Court name
High Court General Division
Case number
Civil Cause 788 of 2001

Kafakaona v Lilongwe Water Board (Civil Cause 788 of 2001) [2006] MWHC 114 (14 September 2006);

Law report citations
Media neutral citation
[2006] MWHC 114






IN
THE HIGH COURT OF MALAWI


LILONGWE
DISTRICT REGISTRY


CIVIL
CAUSE NO 788 OF 2001





BETWEEN
:





N.C.
KAFAKAONA …………………………… PLAINTIFF





AND





LILONGWE
WATER BOARD …………… DEFENDANT








CORAM : HON.
JUSTICE A.K.C. NYIRENDA





Kadzakumanja;
Counsel for the Plaintiff


Wapena
Kita; Counsel for the Defendant


Mrs
Matola; Court Interpreter


Mrs
Mbewe; Court Reporter











J
U D G M E N T





NYIRENDA,
J.





The
plaintiff by writ of summons, brings this action against the
defendant for loss of salary as a result of the defendant regarding

his position to a grade lower thereby paying him a lower salary than
he otherwise should have been getting.





The
case is very short.
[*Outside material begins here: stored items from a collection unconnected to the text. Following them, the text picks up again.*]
Protein: Npm1 (nucleophosmin 1)
Organism: Mus musculus
Source: PhosphoSitePlus regulatory sites
Protein type: Nucleolus; Oncoprotein; RNA-binding; Translation
UniProt: Q61937

Modified sites with a known effect (7):
- K27 acetylation: GCELKADkDYHFKVD | domain Nucleoplasmin | function: molecular association, regulation; intracellular localization | protein binding: MDM2 (disrupted) | note: Deacetylation of NPM1 at K27 and K54 leads to release of NPM from nucleoli and its association with HDM2. As a result HDM2-mediated proteasomal degradation of p53 is inhibited | PMID 33495326
- S48 phosphorylation: QLSLRTVsLGAGAKD | domain Nucleoplasmin | function: protein conformation | PMID 24616519
- K54 acetylation: VSLGAGAkDELHIVE | domain Nucleoplasmin | function: molecular association, regulation; intracellular localization | protein binding: MDM2 (disrupted) | note: Deacetylation of NPM1 at K27 and K54 leads to release of NPM from nucleoli and its association with HDM2. As a result HDM2-mediated proteasomal degradation of p53 is inhibited | PMID 33495326
- S88 phosphorylation: MSVQPTVsLGGFEIT | domain Nucleoplasmin | function: protein conformation | PMID 24616519
- T95 phosphorylation: SLGGFEItPPVVLRL | domain Nucleoplasmin | function: protein conformation | PMID 24616519
- S125 phosphorylation: AVEEDAEsEDEDEED | function: intracellular localization; protein conformation; phosphorylation | process: carcinogenesis, induced; cell motility, induced; cell growth, induced; apoptosis, inhibited; signaling pathway regulation | note: induces ERK phosphorylation and NFKB translocation thus inducing ERK/NF-K? signaling | PMID 24616519; 32606971
- T198 phosphorylation: VKKSVRDtPAKNAQK | function: molecular association, regulation; intracellular localization | process: cell cycle regulation; RNA splicing, altered; cytoskeletal reorganization | protein binding: ROCK2 (induced) | other binding: RNA (induced) | note: centrosome duplication | PMID 16376875; 17015463; 19933848
- PPi [default]: symbol species_55; initial 0; CHEBI:45212
- CDP-choline [default]: symbol species_56; initial 0; CHEBI:49086
- Phosphatidylethanolamine N-methyltransferase
EC 2.1.1.17 [default]: symbol species_57; initial 0; UniProt Q9UBM1 PEMT
- Choline [default]: symbol species_58; initial 0; PubChem 305
- species_59 [default]: initial 0
- Alkylglycerophosphate 2-O-acetyltransferase
EC 2.3.1.105 [default]: symbol species_60; initial 0; EC 2.3.1.105
- 1-phosphatidylinositol 4-kinase
EC 2.7.1.67 [default]: symbol species_61; initial 0; UniProt Q9BTU6 PI4K2A
- Cytidine monophosphate
(CMP) [default]: symbol species_62; initial 0; PubChem 6131
- Diacylglycerol O-acyltransferase
EC 2.3.1.20 [default]: symbol species_63; initial 0; UniProt Q86VF5 MOGAT3
- 1-Alkyl-sn-glycerol [default]: symbol species_64; initial 0; CHEBI:15850
- Acyl-CoA:
EC 2.3.1.- [default]: symbol species_65; initial 0; EC 2.3.1.-. 1-alkyl-sn-glycero-3-phosphate 2-O-acyltransferase
- Alkyldihydroxyacetonephosphate synthase
(Alkyl-DHAP synthase)
EC 2.5.1.26 [default]: symbol species_66; initial 0; UniProt O00116 AGPS
- NADP
(Coenzyme II) [default]: symbol species_67; initial 0; PubChem 5886
- 1,2-diacyl-sn-glycero-3-phosphate
(Phosphatidic acid; PA) [default]: symbol species_68; initial 0
- Shark liver oil [default]: symbol species_69; initial 0
- Glycerol-3-phosphate 1-O-acyltransferase
EC 2.3.1.15, mitochondrial [default]: symbol species_70; initial 0; EC 2.3.1.15
- GPAT3 [default]: symbol species_71; initial 0; UniProt Q53EU6 GPAT3
- 1,2-diacyl-sn-glycero-3-phospho-(1'-myo-inositol)
(PI) [default]: symbol species_72; initial 0
- Ethanolaminephosphotransferase
EC 2.7.8.1 [default]: symbol species_73; initial 0; UniProt Q9Y6K0 CEPT1
- Phosphatidylinositol-4,5-bisphosphate 3-kinase
EC 2.7.1.153 [default]: symbol species_74; initial 0; EC 2.7.1.153
- Phosphatidylinositol-4-phosphate
(PIP) [default]: symbol species_75; initial 0; CHEBI:58178
- CDP-choline:1-alkyl-2-acyl-sn-glycerophosphocholine transferase
(Diacylglycerol cholinephosphotransferase)
EC 2.7.8.2 [default]: symbol species_76; initial 0; UniProt Q9Y6K0 CEPT1
- Serine [default]: symbol species_77; initial 0; PubChem 5951
- 3 (S-adenosyl-methionine) [default]: symbol species_78; initial 0; PubChem 34756
- Cytidine triphosphate
(CTP) [default]: symbol species_79; initial 0; PubChem 6176
- Phospholipase A2
EC 3.1.1.4 [default]: symbol species_80; initial 0; UniProt P14555 PLA2G2A
- 1-Alkyl-2-acetyl-sn-glycerol 3-phosphate [default]: symbol species_81; initial 0; CHEBI:17555
- PPi [default]: symbol species_82; initial 0
- N-Methyltransferase
EC 2.1.1.- [default]: symbol species_83; initial 0; EC 2.1.1.-
- CDP-diacylglyreol-inositol 3-phosphatidyltransferase
Pathway figure: Open Reading Frame 3 of Genotype 1 Hepatitis E Virus Inhibits Nuclear FactorKappa B Signaling Induced by Tumor Necrosis FactorA in Human A549 Lung Epithelial Cells
Paper: Open Reading Frame 3 of Genotype 1 Hepatitis E Virus Inhibits Nuclear Factor-κappa B Signaling Induced by Tumor Necrosis Factor-α in Human A549 Lung Epithelial Cells. Jian Xu, et al. PLoS One. 2014;9(6):e100787. PMC4069097, Figure 6
Text mining of the figure suggests these Homo sapiens genes: KRR1, HSPA5, CHUK, ATF6, TNFAIP3, MBTPS2, TNFRSF1A, ASZ1, NFKBIA, TNF, IKBKG

Caption: The pORF3 activates transiently NF-κB and up-regulates A20 via the ATF6 pathway in the early phase, and causes degradation or inactivation of RIP1 in the late phase, leading to the blockade of the TNF-α-induced NF-κB signaling.
The role of COP1 in the GA signaling pathway
Beyond Light: Insights Into the Role of Constitutively Photomorphogenic1 in Plant Hormonal Signaling. Wenjing Wang, et al. Front Plant Sci. 2019;10:557. PMC6532413, F4

The role of COP1 in the GA signaling pathway. In the dark, high GA levels lead to a reduction of DELLA relieving the suppression of PIFs activity and promoting the expression of genes involved in skotomorphogenesis. At the same time, COP1 can reduce the accumulation of HY5 protein in the nucleus and prevent the expression of photomorphogenesis genes. In the light, confinement of COP1 to the cytoplasm induces accumulation of HY5 and a reduction in the GA levels. The decrease in GA content will also reduce the suppression of DELLA resulting in increased PIFs activity.

Automatic matches of the figure's words to Homo sapiens gene names (unchecked): COP1
(S)-2-Methylmalate
KEGG compound C02614
Also called: (S)-2-Methylmalic acid; (S)-Citramalate; (S)-Citramalic acid; (S)-alpha-Hydroxypyrotartaric acid; L-Citramalate; L-Citramalic acid; L-alpha-Hydroxypyrotartaric acid; (2S)-2-Hydroxy-2-methylbutanedioate; (S)-2-Hydroxy-2-methylsuccinic acid

[Properties]
* Formula: C5H8O5
* Exact mass: 148.0372
* Mol weight: 148.11

[Reactions]
* (S)-2-Methylmalate <=> Acetate + Pyruvate (R00325, EC 4.1.3.22)
* Acetyl-CoA + (S)-2-Methylmalate <=> Acetate + (3S)-Citramalyl-CoA (R03153, EC 2.8.3.11)
* Succinyl-CoA + (S)-2-Methylmalate <=> Succinate + (3S)-Citramalyl-CoA (R03154, EC 2.8.3.22)
* (S)-2-Methylmalate <=> Mesaconate + H2O (R03693, EC 4.2.1.34)

[Pathways]
* C5-Branched dibasic acid metabolism (map00660)
* Metabolic pathways (map01100)

[Cross-references]
* CAS: 6236-09-5
* PubChem: 5599
* KNApSAcK: C00001181
* NIKKAJI: J73.969C
PWWP3A (melanoma associated antigen (mutated) 1)
Signalling relations curated in SPIKE. Organism: Homo sapiens.

Upstream: ATM regulates (effect not stated) PWWP3A by phosphorylation [Matsuoka 2007, PMID 17525332]
Interacts with: TRAF2 (Y2H) [PMID 16189514]
MNXR204408: reaction in the MetaNetX namespace

Reaction: (E)-4-hydroxynon-2-enal (MNXM1371961) [side 1] + H(+) (MNXM1) [side 2] + ADP (MNXM40333) [side 2] + phosphate (MNXM9) [side 2] = (E)-4-hydroxynon-2-enal (MNXM1371961) [side 2] + ATP (MNXM3) [side 2] + H2O (WATER) [side 2]
Mass and charge balanced. Transport between compartments.

The same reaction in each source database:
- VMH CE2006te: Water [cytosol] + ATP [cytosol] + 4-hydroxy-2-nonenal [cytosol] => h [cytosol] + ADP [cytosol] + hydrogenphosphate [cytosol] + 4-hydroxy-2-nonenal [extracellular]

The plaintiff was and still is the defendant’s
employee. He works as a water plant operator. The
events leading
to this case according to the plaintiff are that he started working
for the defendant on the 25
th
November 1991. His specific job is in water treatment. Sometime
towards the end of 1999 the defendant company undertook an
evaluation
of the institution regarding some positions and adjusting salaries.
The plaintiff was placed at S3 grade with a starting
gross salary of
K6540.00. Towards the middle of the year 2000 salaries were adjusted
again so that as of July 2000 the plaintiff’s
gross salary was
K8631.00.





In
December of that year the plaintiff’s salary dropped to K5460.00
because of yet another regrading. According to the plaintiff
this
regrading lowered his position from S3 to SS 2. He was not briefed
prior to regrading and adjustment of his salary. It
was later that
he, together with others who had been affected were called to a
briefing by the defendant. The explanation was
that the initial
adjustments had been carried out by the defendant without Government
approval. When the matter was taken to
Government it was opposed
basically because Government had no money to assist the defendant
company continue to meet the increased
wage bill. As a result the
defendant company was forced to drift back and reorganize both the
positions and salary scales.





On
the 22
nd
December 2000 the defendant company formally wrote the plaintiff and
other employees who had been affected offering the new salaries.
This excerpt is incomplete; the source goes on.